You shoot the glorious—a crimson leaf

clinging to a bare branch, a snow-gray sky—

yet hanker for glory, that pure essence

of the uncreated Father of lights.

Though not one to say there is no God,

I am stuck on the quip about the bird

in hand being better than any two

that may be futzing about in the bush.

No doubt heaven’s great, but this here’s amazing.

Go ahead, call me shortsighted. It’s true:

I’m happy camping in light’s gallery

and praising the hard, full-spectrum effects

of here—now—ahead of me, a red fox

on the pond trail taking her own sweet time.

Lord, who may dwell in your sanctuary?

Psalm 15:1

Eucharist

Never have I felt a natural draw

to work anywhere close to an altar,

though, with this loose pile of sticks laid neatly

on a bare patch of earth, the ambition

to live quietly, minding my business,

becomes oblation, an ordinary

work of hands in service to grace. No priest

required, no victim, knife, or temple tax.

To this ground may a sweet, heavenly fire

descend. Here, where air sickens with the stench

of war and the perfunctory smoke

of religious ceremony, I turn—

keep us safe, O Lord our God—

to collect windfall for the coming night.
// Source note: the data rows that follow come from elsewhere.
Regulator: Maf (MAF bZIP transcription factor)
Species: Mus musculus
Database: RegNetwork

Targets (8):
Ahr, Il12rb1, Il17a, Il17f, Il1r1, Nfe2l2, Pax6, Rorc
Gene list: protein localization to membrane
Species: Homo sapiens
Database: Harmonizome dataset GO Biological Process Annotations 2025
Description: A process in which a protein is transported to, or maintained in, a specific location in a membrane. (Gene Ontology, GO_0072657)
Link: http://amigo.geneontology.org/amigo/term/GO:0072657
Set type: biological process
Association: gene-biological process associations from curated gene annotations
Measurement: association by literature curation

Genes (200):
ITGAL, MRAP, SH3PXD2B, TM9SF3, FLNA, RAMP2, HYCC2, ARL5A, PACSIN1, EHD4, TMEM88, NRXN1, SYNE3, GPR158, ARL5B, ZDHHC3, THY1, PDZK1, ZDHHC7, PALS1, RAB38, WNK3, PACS1, RAB43, FGF13,
ARL5C, KCNIP3, KCNIP4, RRAGC, PIP5K1A, PKP3, TM9SF2, SCN3B, HSP90B1, ATP1B3, ROCK2, LAMTOR1, FRMPD1, ZDHHC4, TNFRSF1A, FYB2, MPP3, DVL1, ZDHHC2, RAB41, ARF6, RAB34, CRB3, FERMT2, ITGB1BP1,
ANK1, ROCK1, INPP5K, CAPN3, RAMP1, RELN, P2RY1, DLG1, EPB41L3, FZR1, EHD3, TMED2, RAPGEF6, EHD2, ANK3, MAP7, ZDHHC22, EFR3A, CACNB3, RRAGA, GAS6, ADIPOQ, RAB29, PRPH2, SLMAP,
SHANK3, CD81, RAB8A, NHERF1, EPHA2, PRKCI, BID, CAV1, ANO1, NUP54, TSPAN14, RAB6C, BRAF, RAPGEF2, SH3GLB1, F11R, TMEM147, WDR72, ZDHHC5, HYCC1, C2CD5, TESC, ZDHHC15, ACTN2, NRXN2,
NLGN2, FYB1, SMURF1, NHERF4, TRARG1, RFTN1, CAV3, TTC7B, RAB6A, MADCAM1, NHERF2, RABEP1, RAB13, LRP6, EZR, PRKCZ, GAK, STXBP1, ABHD17A, ZDHHC23, RAB10, TNF, NKD2, RAB11A, ITGA4,
ARL3, S100A10, JUP, TM9SF4, NUP155, RAMP3, PTCH1, CD53, AP3D1, NPC1, FLOT1, FCHO2, LRRC4, RAB6D, PIGW, IKBKB, SPTBN1, ATP1B1, RAP1A, ZFYVE27, SEC16A, AGRN, MAGI2, AP4M1, PKP2,
DPP6, NMT2, MYO5A, HGS, RDX, ANK2, RAB6B, ITGB7, MRAP2, ABCA12, TNIK, TSPAN15, TSPAN5, TMEM150A, WDR19, PICK1, FLOT2, MPP2, PACS2, DPP10, PIGR, PRAM1, ITGB2, CPE, CYP46A1,
TTC7A, KCNB2, DENND4C, SPTBN4, KCNB1, CLASP2, TM9SF1, EHD1, EFR3B, CACNB2, RAB11FIP3, SYCP2, PPIL2, HPS6, BSG, NLGN1, RAB32, LRRC7, PLEKHF1, PTN, TSPAN33, EMP2, RAP2A, SCRIB, NMT1
Organism: Arabidopsis thaliana
Source: Gene Ontology annotations
Aspect: biological process
Evidence codes: IEA electronic annotation; IMP mutant phenotype

Genes annotated directly (11):
- ABI2 (Protein phosphatase 2C family protein): acts upstream of or within, IMP PMID:16571665
- DEG7 (DegP protease 7): acts upstream of or within, IMP PMID:20089771
- FAD5 (fatty acid desaturase 5): acts upstream of or within, IMP PMID:12068126
- FAD6 (fatty acid desaturase 6): acts upstream of or within, IMP PMID:12068126
- FIB (fibrillin): acts upstream of or within, IMP PMID:16571665
- PDIL1-2 (PDI-like 1-2): acts upstream of or within, IMP PMID:24684167
- PSBO1 (PS II oxygen-evolving complex 1): acts upstream of or within, IMP PMID:17217465 | involved in, IEA
- PSBO2 (photosystem II subunit O-2): acts upstream of or within, IMP PMID:17217465 | involved in, IEA
- PSBY (photosystem II BY): acts upstream of or within, IMP PMID:27220875
- VAR1 (FtsH extracellular protease family): acts upstream of or within, IMP PMID:19767385
- VAR2 (FtsH extracellular protease family): acts upstream of or within, IMP PMID:11717304; IMP PMID:19767385

GO term: photoinhibition
The mechanism by which high light intensity inhibits photosynthesis through inactivation of the D1 protein of photosystem II.
Identifier: GO:0010205
Parent terms: is a response to high light intensity; is a negative regulation of photosynthesis, light reaction
Regulates: negatively regulates photosynthetic electron transport chain
Curated Gene Ontology annotations of one organism
Evidence codes: ISS sequence or structural similarity

host cell endoplasmic reticulum (cellular component, GO:0044165)
- Q02941 (RNA1 polyprotein): located in, ISS

Organism: Andean potato mottle virus
Curated Gene Ontology annotations of one organism
Evidence codes: ISS sequence or structural similarity

cytoplasm (cellular component, GO:0005737)
- gyrB (DNA gyrase subunit B): located in, ISS

Organism: Acinetobacter genomosp. 6
Organism: Dictyostelium discoideum
Source: Gene Ontology annotations
Aspect: molecular function
Evidence codes: IBA biological aspect of ancestor; IDA direct assay; IEA electronic annotation; ISS sequence or structural similarity

Genes annotated directly (1):
- qdpr: enables, IDA PMID:21819985; IDA PMID:21871890; IEA; ISS; 1 more

GO term: 6,7-dihydropteridine reductase activity
Catalysis of the reaction: NAD(P)+ + 5,6,7,8-tetrahydropteridine = NAD(P)H + H+ + 6,7-dihydropteridine.
Identifier: GO:0004155
Synonyms: dihydropteridine reductase activity
Parent terms: is a oxidoreductase activity, acting on the CH-NH group of donors, NAD or NADP as acceptor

The sorrows of those will increase who run after other gods.

Psalm 16:4

Rush Hour

I saw troops patrolling Grand Central,

teams of police boarding trains to

and from the universe. In the name of

Code Orange we station gun-bearers

wherever, whenever we feel exposed.

On the train ride out, I draw attention

to a piece of luggage by itself.

The porter assured me the owner

asked to put it there, but I worry

the foreign-born porter was lying.

Is no one, nowhere safe? Hours later

turning onto campus, I wave to Sarge

in his pickup keeping watch by night.

Not even the faithful. . .

As for the deeds of men—

Psalm 17:4

She Said

Let the Spirit write the poems through you.

Yet the Spirit I know works in us as we

work on things like love—putting out the trash

without having to be reminded—which

I am very far from getting right. Poems

may serve love, but it would not be God’s way

to bypass our humanity to make

texts pleasing to him. Otherwise they might

emerge in meadows like rocks urged up through

topsoil by freeze and thaw. To hell with poems.

What matters: some help with love, for we who

frame laws and build flimsy arguments

resist at every turn the Spirit’s work

and shut our hearts against the gentle friend.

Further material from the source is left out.